**Information given:**
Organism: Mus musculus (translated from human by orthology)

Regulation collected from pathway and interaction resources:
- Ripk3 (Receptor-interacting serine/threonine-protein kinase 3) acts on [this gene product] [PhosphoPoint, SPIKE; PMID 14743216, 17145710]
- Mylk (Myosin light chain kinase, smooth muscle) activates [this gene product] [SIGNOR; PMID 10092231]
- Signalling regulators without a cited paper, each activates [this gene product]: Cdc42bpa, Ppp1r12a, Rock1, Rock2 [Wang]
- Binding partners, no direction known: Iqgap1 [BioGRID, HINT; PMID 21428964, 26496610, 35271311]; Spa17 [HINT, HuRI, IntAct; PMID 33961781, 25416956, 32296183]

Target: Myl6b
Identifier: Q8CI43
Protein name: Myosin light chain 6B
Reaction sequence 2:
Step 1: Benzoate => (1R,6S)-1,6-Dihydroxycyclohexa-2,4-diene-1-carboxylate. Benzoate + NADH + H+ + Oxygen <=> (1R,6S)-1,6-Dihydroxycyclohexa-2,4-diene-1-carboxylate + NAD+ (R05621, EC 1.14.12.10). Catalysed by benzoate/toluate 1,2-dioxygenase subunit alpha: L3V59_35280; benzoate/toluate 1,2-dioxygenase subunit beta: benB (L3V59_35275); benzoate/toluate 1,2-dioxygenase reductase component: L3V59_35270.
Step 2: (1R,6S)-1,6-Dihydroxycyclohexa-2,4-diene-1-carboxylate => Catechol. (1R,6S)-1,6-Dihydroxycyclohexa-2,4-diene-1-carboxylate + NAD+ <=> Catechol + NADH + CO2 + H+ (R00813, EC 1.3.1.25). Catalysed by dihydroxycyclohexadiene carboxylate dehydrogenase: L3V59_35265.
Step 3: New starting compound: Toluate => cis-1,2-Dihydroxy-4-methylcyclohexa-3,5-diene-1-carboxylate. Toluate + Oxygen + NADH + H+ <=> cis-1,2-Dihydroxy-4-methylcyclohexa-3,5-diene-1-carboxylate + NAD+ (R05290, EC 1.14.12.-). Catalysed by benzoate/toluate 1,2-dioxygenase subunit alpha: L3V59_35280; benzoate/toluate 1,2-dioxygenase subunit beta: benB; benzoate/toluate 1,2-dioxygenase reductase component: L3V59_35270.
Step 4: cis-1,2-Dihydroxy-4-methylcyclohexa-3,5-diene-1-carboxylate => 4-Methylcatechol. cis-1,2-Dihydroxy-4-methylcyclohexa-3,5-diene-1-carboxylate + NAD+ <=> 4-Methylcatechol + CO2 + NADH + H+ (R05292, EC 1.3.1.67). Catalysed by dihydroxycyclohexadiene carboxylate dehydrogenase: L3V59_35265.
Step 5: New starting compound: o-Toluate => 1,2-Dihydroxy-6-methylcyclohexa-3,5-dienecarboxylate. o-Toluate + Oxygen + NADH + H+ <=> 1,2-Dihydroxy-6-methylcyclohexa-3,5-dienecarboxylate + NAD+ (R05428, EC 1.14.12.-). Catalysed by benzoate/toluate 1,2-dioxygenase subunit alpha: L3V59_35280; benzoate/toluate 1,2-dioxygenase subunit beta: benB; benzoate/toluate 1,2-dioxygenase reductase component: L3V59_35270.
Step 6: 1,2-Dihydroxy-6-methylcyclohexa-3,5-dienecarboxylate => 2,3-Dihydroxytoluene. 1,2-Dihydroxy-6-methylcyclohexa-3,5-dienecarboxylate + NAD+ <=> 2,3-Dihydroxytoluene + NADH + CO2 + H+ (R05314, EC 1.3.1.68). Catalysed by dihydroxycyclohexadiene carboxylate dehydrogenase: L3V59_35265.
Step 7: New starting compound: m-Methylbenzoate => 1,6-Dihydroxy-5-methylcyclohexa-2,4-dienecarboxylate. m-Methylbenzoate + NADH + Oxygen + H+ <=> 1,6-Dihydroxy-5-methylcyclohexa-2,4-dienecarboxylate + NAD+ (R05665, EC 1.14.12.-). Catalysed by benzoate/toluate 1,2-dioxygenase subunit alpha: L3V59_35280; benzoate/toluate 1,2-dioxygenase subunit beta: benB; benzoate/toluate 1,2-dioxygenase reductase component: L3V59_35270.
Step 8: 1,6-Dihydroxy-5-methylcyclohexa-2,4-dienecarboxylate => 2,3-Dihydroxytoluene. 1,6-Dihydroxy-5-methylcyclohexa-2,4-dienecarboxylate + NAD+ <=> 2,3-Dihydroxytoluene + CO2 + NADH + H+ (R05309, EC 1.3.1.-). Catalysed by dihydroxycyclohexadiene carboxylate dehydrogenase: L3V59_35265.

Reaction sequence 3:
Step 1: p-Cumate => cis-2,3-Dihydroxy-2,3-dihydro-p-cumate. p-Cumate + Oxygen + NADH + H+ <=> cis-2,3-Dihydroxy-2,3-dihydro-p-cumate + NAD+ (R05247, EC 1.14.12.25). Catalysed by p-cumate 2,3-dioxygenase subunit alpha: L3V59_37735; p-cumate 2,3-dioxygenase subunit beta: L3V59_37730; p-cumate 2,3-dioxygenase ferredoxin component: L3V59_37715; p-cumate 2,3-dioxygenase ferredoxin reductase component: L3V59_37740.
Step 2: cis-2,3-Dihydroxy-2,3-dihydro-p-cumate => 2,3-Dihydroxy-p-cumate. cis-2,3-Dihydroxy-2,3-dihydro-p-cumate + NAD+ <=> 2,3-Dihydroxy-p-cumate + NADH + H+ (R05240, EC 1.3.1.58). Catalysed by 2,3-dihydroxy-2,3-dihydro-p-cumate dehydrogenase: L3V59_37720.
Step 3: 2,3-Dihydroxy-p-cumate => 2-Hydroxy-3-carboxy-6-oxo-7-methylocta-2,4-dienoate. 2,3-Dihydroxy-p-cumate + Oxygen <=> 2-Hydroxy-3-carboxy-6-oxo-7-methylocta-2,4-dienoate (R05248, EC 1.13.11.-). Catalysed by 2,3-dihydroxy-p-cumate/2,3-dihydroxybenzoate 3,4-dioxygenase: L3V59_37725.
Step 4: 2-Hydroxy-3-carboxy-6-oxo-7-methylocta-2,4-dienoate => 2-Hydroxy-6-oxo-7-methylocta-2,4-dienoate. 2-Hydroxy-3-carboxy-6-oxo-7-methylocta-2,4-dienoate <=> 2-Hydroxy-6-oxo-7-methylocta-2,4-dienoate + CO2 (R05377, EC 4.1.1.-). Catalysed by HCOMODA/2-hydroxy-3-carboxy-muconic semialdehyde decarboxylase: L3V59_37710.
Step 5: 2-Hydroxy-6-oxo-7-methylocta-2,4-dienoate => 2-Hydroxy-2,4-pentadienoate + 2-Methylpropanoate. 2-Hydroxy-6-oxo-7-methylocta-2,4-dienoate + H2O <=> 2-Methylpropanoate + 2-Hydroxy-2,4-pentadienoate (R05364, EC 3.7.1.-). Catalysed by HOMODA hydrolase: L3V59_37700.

---

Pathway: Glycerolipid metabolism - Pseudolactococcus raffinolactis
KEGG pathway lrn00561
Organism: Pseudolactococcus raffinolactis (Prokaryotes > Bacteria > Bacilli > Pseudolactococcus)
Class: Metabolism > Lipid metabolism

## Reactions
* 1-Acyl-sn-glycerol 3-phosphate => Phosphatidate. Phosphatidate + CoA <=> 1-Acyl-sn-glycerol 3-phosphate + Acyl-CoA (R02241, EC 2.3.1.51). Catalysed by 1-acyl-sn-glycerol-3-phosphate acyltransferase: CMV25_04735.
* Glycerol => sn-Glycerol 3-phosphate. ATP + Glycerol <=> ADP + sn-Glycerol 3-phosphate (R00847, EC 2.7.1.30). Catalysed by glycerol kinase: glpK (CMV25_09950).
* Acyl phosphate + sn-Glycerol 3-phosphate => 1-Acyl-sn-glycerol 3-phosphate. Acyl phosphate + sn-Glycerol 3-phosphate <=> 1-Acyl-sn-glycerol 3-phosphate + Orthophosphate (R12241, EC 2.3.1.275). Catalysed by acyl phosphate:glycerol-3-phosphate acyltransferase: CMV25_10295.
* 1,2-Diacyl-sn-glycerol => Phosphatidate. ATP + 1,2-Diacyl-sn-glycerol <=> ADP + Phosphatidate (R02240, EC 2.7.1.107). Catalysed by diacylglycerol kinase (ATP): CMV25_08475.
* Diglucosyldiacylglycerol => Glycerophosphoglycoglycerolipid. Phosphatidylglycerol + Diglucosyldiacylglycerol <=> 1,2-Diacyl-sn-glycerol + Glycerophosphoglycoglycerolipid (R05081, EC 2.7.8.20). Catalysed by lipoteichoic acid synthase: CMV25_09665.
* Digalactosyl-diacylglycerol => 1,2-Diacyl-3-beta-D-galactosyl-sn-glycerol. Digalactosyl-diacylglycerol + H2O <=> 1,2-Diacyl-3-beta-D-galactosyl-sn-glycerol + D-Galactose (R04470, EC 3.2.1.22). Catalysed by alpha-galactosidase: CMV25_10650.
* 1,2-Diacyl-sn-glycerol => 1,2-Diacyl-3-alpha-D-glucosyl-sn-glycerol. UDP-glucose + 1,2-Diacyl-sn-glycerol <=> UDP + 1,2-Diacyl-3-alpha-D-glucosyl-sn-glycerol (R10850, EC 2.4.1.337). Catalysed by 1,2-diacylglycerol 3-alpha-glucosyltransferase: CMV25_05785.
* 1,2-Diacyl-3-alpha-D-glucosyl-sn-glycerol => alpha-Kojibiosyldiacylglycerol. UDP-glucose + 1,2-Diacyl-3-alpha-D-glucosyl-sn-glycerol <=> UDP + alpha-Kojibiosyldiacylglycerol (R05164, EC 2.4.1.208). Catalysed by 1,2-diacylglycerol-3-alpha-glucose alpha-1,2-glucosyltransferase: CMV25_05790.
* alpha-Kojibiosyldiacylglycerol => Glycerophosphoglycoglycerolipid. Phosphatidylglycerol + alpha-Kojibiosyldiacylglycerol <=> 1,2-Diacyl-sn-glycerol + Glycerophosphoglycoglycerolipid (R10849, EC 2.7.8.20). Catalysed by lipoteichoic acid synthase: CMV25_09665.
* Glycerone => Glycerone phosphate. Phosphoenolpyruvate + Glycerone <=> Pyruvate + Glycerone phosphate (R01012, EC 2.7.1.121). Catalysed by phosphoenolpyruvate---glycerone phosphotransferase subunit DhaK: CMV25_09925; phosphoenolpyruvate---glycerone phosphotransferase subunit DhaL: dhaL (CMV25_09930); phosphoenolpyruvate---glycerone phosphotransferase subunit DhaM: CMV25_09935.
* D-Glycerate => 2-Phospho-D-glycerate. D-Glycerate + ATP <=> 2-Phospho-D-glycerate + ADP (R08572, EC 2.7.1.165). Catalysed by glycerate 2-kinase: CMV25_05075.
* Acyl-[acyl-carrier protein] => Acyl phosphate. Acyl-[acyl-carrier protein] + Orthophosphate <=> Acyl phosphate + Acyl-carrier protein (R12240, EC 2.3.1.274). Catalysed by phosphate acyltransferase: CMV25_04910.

**What you have to do:** Your task is to retype the entries verbatim, starting with the line that holds "Organism: Mus musculus" and stopping after the line that holds "- Ripk3 (Receptor-interacting".

**Problem solution:**
Organism: Mus musculus (translated from human by orthology)

Regulation collected from pathway and interaction resources:
- Ripk3 (Receptor-interacting serine/threonine-protein kinase 3) acts on [this gene product] [PhosphoPoint, SPIKE; PMID 14743216, 17145710]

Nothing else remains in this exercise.